According to The Irish Independent, the €78 million deficit is so large it has the potential to financially destabilize the sector.
“The shortfall has ballooned from just €6 million in 2017. It hit €20 million in 2020, but it has jumped to €78 million for this year, due to the impact of low interest rates on the scheme,” the Independent reported.
The retirement program is overseen by the Irish League of Credit Unions and covers staff in that organization along with employees in affiliated credit unions.
“The shortfall will have to be made up by individual credit unions that are members of the league,” the Independent reported, citing a memo from pension advisers to the league marked “confidential” that the publication said it had reviewed. “There are now fears the debacle will lead to mass resignations of individual credit unions from the league…”
Executives ‘Annoyed’
According to the Irish Independent, credit union executives are annoyed they were given no forewarning about the rapidly deteriorating state of the scheme after being summoned to online meetings, with some expressing surprise at the “extent of the financial mess it is in.”
“Although the funding shortfall will be made up over a number of years, the overall cost of the rescue will have to be booked this year,” the Independent reported. “This was likely to push a number of credit unions into a loss-making situation, senior sources in the movement said. This, in turn, could mean their reserves become depleted, something that will raise huge concerns for the Central Bank, which regulates the sector.”
Several Thousand Employees Affected
The Independent reported there are approximately 1,000 credit union employees who have been paying into the retirement scheme, with another 1,000 scheme members made up of retired staff and those who have yet to retire but have moved jobs. The scheme is a defined-benefit one, which means employees are promised a set pension based on their years of service and final salary, the report added.
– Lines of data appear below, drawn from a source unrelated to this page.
- L-Glutamate <=> 2-Oxoglutarate. 2 L-Glutamate + NADP+ <=> L-Glutamine + 2-Oxoglutarate + NADPH + H+ (R00114, EC 1.4.1.13). Catalysed by glutamate synthase (NADPH) large chain: gltB2 (FIU90_03205); glutamate synthase (NADPH) small chain: gltB1 (FIU90_03200).
- L-Glutamate <=> L-Glutamyl 5-phosphate. ATP + L-Glutamate <=> ADP + L-Glutamyl 5-phosphate (R00239, EC 2.7.2.11). Catalysed by glutamate 5-kinase: proB (FIU90_05975).
- L-Glutamate <=> N-Acetyl-L-glutamate. Acetyl-CoA + L-Glutamate <=> CoA + N-Acetyl-L-glutamate (R00259, EC 2.3.1.1). Catalysed by glutamate N-acetyltransferase / amino-acid N-acetyltransferase: argJ (FIU90_09020).
- N-Acetyl-L-glutamate <=> N-Acetyl-L-glutamate 5-phosphate. ATP + N-Acetyl-L-glutamate <=> ADP + N-Acetyl-L-glutamate 5-phosphate (R02649, EC 2.7.2.8). Catalysed by acetylglutamate kinase: argB (FIU90_03760).
- Uroporphyrinogen I <=> Coproporphyrinogen I. Uroporphyrinogen I <=> Coproporphyrinogen I + 4 CO2 (R04972, EC 4.1.1.37). Catalysed by uroporphyrinogen decarboxylase: hemE.
- Protoporphyrin <=> Magnesium protoporphyrin. ATP + Protoporphyrin + Magnesium cation + H2O <=> ADP + Orthophosphate + Magnesium protoporphyrin + 2 H+ (R03877, EC 6.6.1.1). Catalysed by magnesium chelatase subunit H: cobN (FIU90_13915); magnesium chelatase subunit D: bchD (FIU90_13795); magnesium chelatase subunit I: bchI (FIU90_13790).
- Magnesium protoporphyrin <=> Magnesium protoporphyrin monomethyl ester. S-Adenosyl-L-methionine + Magnesium protoporphyrin <=> S-Adenosyl-L-homocysteine + Magnesium protoporphyrin monomethyl ester (R04237, EC 2.1.1.11). Catalysed by magnesium-protoporphyrin O-methyltransferase: bchM (FIU90_13925).
- Magnesium protoporphyrin monomethyl ester <=> 13(1)-Hydroxy-magnesium-protoporphyrin IX 13-monomethyl ester. Magnesium protoporphyrin monomethyl ester + NADPH + H+ + Oxygen <=> 13(1)-Hydroxy-magnesium-protoporphyrin IX 13-monomethyl ester + NADP+ + H2O (R06265, EC 1.14.13.81). Catalysed by magnesium-protoporphyrin IX monomethyl ester (oxidative) cyclase: FIU90_13955.
- 13(1)-Hydroxy-magnesium-protoporphyrin IX 13-monomethyl ester <=> 13(1)-Oxo-magnesium-protoporphyrin IX 13-monomethyl ester. 13(1)-Hydroxy-magnesium-protoporphyrin IX 13-monomethyl ester + NADPH + H+ + Oxygen <=> 13(1)-Oxo-magnesium-protoporphyrin IX 13-monomethyl ester + NADP+ + 2 H2O (R06266, EC 1.14.13.81). Catalysed by magnesium-protoporphyrin IX monomethyl ester (oxidative) cyclase: FIU90_13955.
- 13(1)-Oxo-magnesium-protoporphyrin IX 13-monomethyl ester <=> Divinylprotochlorophyllide. 13(1)-Oxo-magnesium-protoporphyrin IX 13-monomethyl ester + NADPH + H+ + Oxygen <=> Divinylprotochlorophyllide + NADP+ + 2 H2O (R06267, EC 1.14.13.81). Catalysed by magnesium-protoporphyrin IX monomethyl ester (oxidative) cyclase: FIU90_13955.
- Heme <=> Heme O. Heme + H2O + trans,trans-Farnesyl diphosphate <=> Heme O + Diphosphate (R07411, EC 2.5.1.141). Catalysed by heme o synthase: ctaB (FIU90_06860).
- Heme O <=> Heme A. Heme O + H2O + 2 Acceptor <=> Heme A + 2 Reduced acceptor (R07412, EC 1.17.99.9). Catalysed by heme a synthase: ctaA (FIU90_02490).
- 3-Phospho-D-glycerate <=> 3-Phospho-D-glyceroyl phosphate. ATP + 3-Phospho-D-glycerate <=> ADP + 3-Phospho-D-glyceroyl phosphate (R01512, EC 2.7.2.3). Catalysed by phosphoglycerate kinase: pgk (FIU90_09235).
- 3-Phospho-D-glycerate <=> 3-Phosphonooxypyruvate. 3-Phospho-D-glycerate + NAD+ <=> 3-Phosphonooxypyruvate + NADH + H+ (R01513, EC 1.1.1.95). Catalysed by D-3-phosphoglycerate dehydrogenase / 2-oxoglutarate reductase: serA (FIU90_06090).
- L-Serine <=> Pyruvate. L-Serine <=> Pyruvate + Ammonia (R00220, EC 4.3.1.19). Catalysed by threonine dehydratase: tdcB1 (FIU90_05745), tdcB2 (FIU90_08685).
- L-Serine <=> O-Phospho-L-serine. O-Phospho-L-serine + H2O <=> L-Serine + Orthophosphate (R00582, EC 3.1.3.3). Catalysed by phosphoserine phosphatase: serB (FIU90_09520).
- O-Phospho-L-serine <=> 3-Phosphonooxypyruvate. O-Phospho-L-serine + 2-Oxoglutarate <=> 3-Phosphonooxypyruvate + L-Glutamate (R04173, EC 2.6.1.52). Catalysed by phosphoserine aminotransferase: serC (FIU90_06085).
- L-Cystathionine <=> L-Homocysteine. L-Cystathionine + H2O <=> L-Homocysteine + Ammonia + Pyruvate (R01286, EC 4.4.1.13). Catalysed by cysteine-S-conjugate beta-lyase: metC (FIU90_06015).
- L-Homocysteine <=> L-Methionine. 5-Methyltetrahydrofolate + L-Homocysteine <=> Tetrahydrofolate + L-Methionine (R00946, EC 2.1.1.13). Catalysed by 5-methyltetrahydrofolate--homocysteine methyltransferase: metH1 (FIU90_14950), metH2 (FIU90_14955).
- 2-(2'-Methylthio)ethylmalic acid <=> 3-(2'-Methylthio)ethylmalic acid (R08620, EC 4.2.1.170). Catalysed by 3-isopropylmalate/(R)-2-methylmalate dehydratase large subunit: leuC.
- 2-Oxo-5-methylthiopentanoic acid <=> Homomethionine. 2-Oxo-5-methylthiopentanoic acid + L-Amino acid <=> Homomethionine + 2-Oxo acid (R08622, EC 2.6.1.-). Catalysed by branched-chain amino acid aminotransferase: ilvE1, ilvE2.
- 2-Phospho-D-glycerate <=> Phosphoenolpyruvate. 2-Phospho-D-glycerate <=> Phosphoenolpyruvate + H2O (R00658, EC 4.2.1.11). Catalysed by enolase 1/2/3: eno (FIU90_09745).
- 2-Phospho-D-glycerate <=> 3-Phospho-D-glycerate (R01518, EC 5.4.2.11). Catalysed by 2,3-bisphosphoglycerate-dependent phosphoglycerate mutase: gpmA (FIU90_01800).
- Ammonia <=> L-Glutamine. L-Glutamine + H2O <=> L-Glutamate + Ammonia (R00256, EC 3.5.1.2, 6.3.5.5). Catalysed by carbamoyl-phosphate synthase large subunit: carB; carbamoyl-phosphate synthase small subunit: carA; phosphoribosylformylglycinamidine synthase subunit PurQ / glutaminase: purQ (FIU90_06570).
- L-Proline <=> (S)-1-Pyrroline-5-carboxylate. L-Proline + NAD+ <=> (S)-1-Pyrroline-5-carboxylate + NADH + H+ (R01248, EC 1.5.1.2). Catalysed by pyrroline-5-carboxylate reductase: proC (FIU90_05950).
- L-Proline <=> (S)-1-Pyrroline-5-carboxylate. L-Proline + NADP+ <=> (S)-1-Pyrroline-5-carboxylate + NADPH + H+ (R01251, EC 1.5.1.2). Catalysed by pyrroline-5-carboxylate reductase: proC.
- L-Proline <=> (S)-1-Pyrroline-5-carboxylate. L-Proline + Quinone <=> (S)-1-Pyrroline-5-carboxylate + Hydroquinone (R01253, EC 1.5.5.2). Catalysed by proline dehydrogenase: fadM1 (FIU90_07275); RHH-type transcriptional regulator, proline utilization regulon repressor / proline dehydrogenase / delta 1-pyrroline-5-carboxylate dehydrogenase: putA (FIU90_03840).
- ATP + Glycerol <=> ADP + sn-Glycerol 3-phosphate (R00847, EC 2.7.1.30). Catalysed by glycerol kinase: glpK (FIU90_04995).
- CDP-diacylglycerol <=> Phosphatidylserine. CDP-diacylglycerol + L-Serine <=> CMP + Phosphatidylserine (R01800, EC 2.7.8.8). Catalysed by CDP-diacylglycerol---serine O-phosphatidyltransferase: FIU90_07795.
- Phosphatidylserine <=> Phosphatidylethanolamine. Phosphatidylserine <=> Phosphatidylethanolamine + CO2 (R02055, EC 4.1.1.65). Catalysed by phosphatidylserine decarboxylase: FIU90_07790.
- Phosphatidate <=> CDP-diacylglycerol. CTP + Phosphatidate <=> Diphosphate + CDP-diacylglycerol (R01799, EC 2.7.7.41). Catalysed by phosphatidate cytidylyltransferase: cdsA (FIU90_07835).
- Phosphatidate <=> 1-Acyl-sn-glycerol 3-phosphate. Phosphatidate + CoA <=> 1-Acyl-sn-glycerol 3-phosphate + Acyl-CoA (R02241, EC 2.3.1.51). Catalysed by 1-acyl-sn-glycerol-3-phosphate acyltransferase: FIU90_04155.
- Links Triacylglycerol and 1,2-Diacyl-sn-glycerol. Triacylglycerol + CoA <=> 1,2-Diacyl-sn-glycerol + Acyl-CoA (R02251, EC 2.3.1.20). Catalysed by wax synthase / diacylglycerol O-acyltransferase: FIU90_06630.
- ADP <=> ATP. ATP + NDP <=> ADP + Nucleoside triphosphate (R00331, EC 2.7.4.6). Catalysed by nucleoside-diphosphate kinase: ndk (FIU90_12720).
- L-Glutamate 5-semialdehyde <=> L-Glutamyl 5-phosphate. L-Glutamate 5-semialdehyde + Orthophosphate + NADP+ <=> L-Glutamyl 5-phosphate + NADPH + H+ (R03313, EC 1.2.1.41). Catalysed by glutamate-5-semialdehyde dehydrogenase: proA (FIU90_02130).
- N-Acetyl-L-glutamate 5-semialdehyde <=> N-Acetyl-L-glutamate 5-phosphate. N-Acetyl-L-glutamate 5-semialdehyde + Orthophosphate + NADP+ <=> N-Acetyl-L-glutamate 5-phosphate + NADPH + H+ (R03443, EC 1.2.1.38). Catalysed by N-acetyl-gamma-glutamyl-phosphate reductase: argC (FIU90_05780).
- L-Ornithine <=> Putrescine. L-Ornithine <=> Putrescine + CO2 (R00670, EC 4.1.1.17). Catalysed by ornithine decarboxylase: ldc (FIU90_08710).
- sn-Glycerol 3-phosphate <=> Glycerone phosphate. sn-Glycerol 3-phosphate + NAD+ <=> Glycerone phosphate + NADH + H+ (R00842, EC 1.1.1.94). Catalysed by glycerol-3-phosphate dehydrogenase (NAD(P)+): gpsA (FIU90_12995).
- sn-Glycerol 3-phosphate <=> Glycerone phosphate. sn-Glycerol 3-phosphate + NADP+ <=> Glycerone phosphate + NADPH + H+ (R00844, EC 1.1.1.94). Catalysed by glycerol-3-phosphate dehydrogenase (NAD(P)+): gpsA.
- sn-Glycerol 3-phosphate <=> Glycerone phosphate. sn-Glycerol 3-phosphate + FAD <=> Glycerone phosphate + FADH2 (R00848, EC 1.1.5.3). Catalysed by glycerol-3-phosphate dehydrogenase: glpD (FIU90_13450).
- sn-Glycerol 3-phosphate <=> 1-Acyl-sn-glycerol 3-phosphate. Acyl phosphate + sn-Glycerol 3-phosphate <=> 1-Acyl-sn-glycerol 3-phosphate + Orthophosphate (R12241, EC 2.3.1.275). Catalysed by acyl phosphate:glycerol-3-phosphate acyltransferase: plsY (FIU90_08745).
- D-Ribulose 5-phosphate <=> D-Xylulose 5-phosphate (R01529, EC 5.1.3.1). Catalysed by ribulose-phosphate 3-epimerase: rpe (FIU90_02860).
- 2-Polyprenyl-6-methoxyphenol <=> 2-Polyprenyl-6-methoxy-1,4-benzoquinone. 2-Polyprenyl-6-methoxyphenol + Oxygen <=> 2-Polyprenyl-6-methoxy-1,4-benzoquinone + H2O (R08773, EC 1.14.13.-). Catalysed by 2-octaprenyl-6-methoxyphenol hydroxylase: ubiH.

“These schemes are being phased out as they are horrendously expensive to fund,” noted the Independent. “The huge deficit in the Irish League of Credit Unions Republic of Ireland Pension Scheme has prompted panicked league board members to call in experts from PwC to outline options for dealing with the black hole in the scheme, and how to fund it. It is so heavily in the red that PwC has recommended that from next month it should be closed off to new members, and no new pension benefits should accrue to existing staff, who will be switched to a different scheme.”
Employees’ Plan Being Transferred
The Independent said credit union employees have been told they will be transferred to a defined-contribution scheme. The league stressed the rescue plan would protect the benefits the staff had built up in the past.
Around 100 credit unions and the league staff are part of the scheme after a number of credit unions pulled out in the last few years due to the expense of funding it, the Independent said. The contribution level has been 33.2% of each staff members’ wages.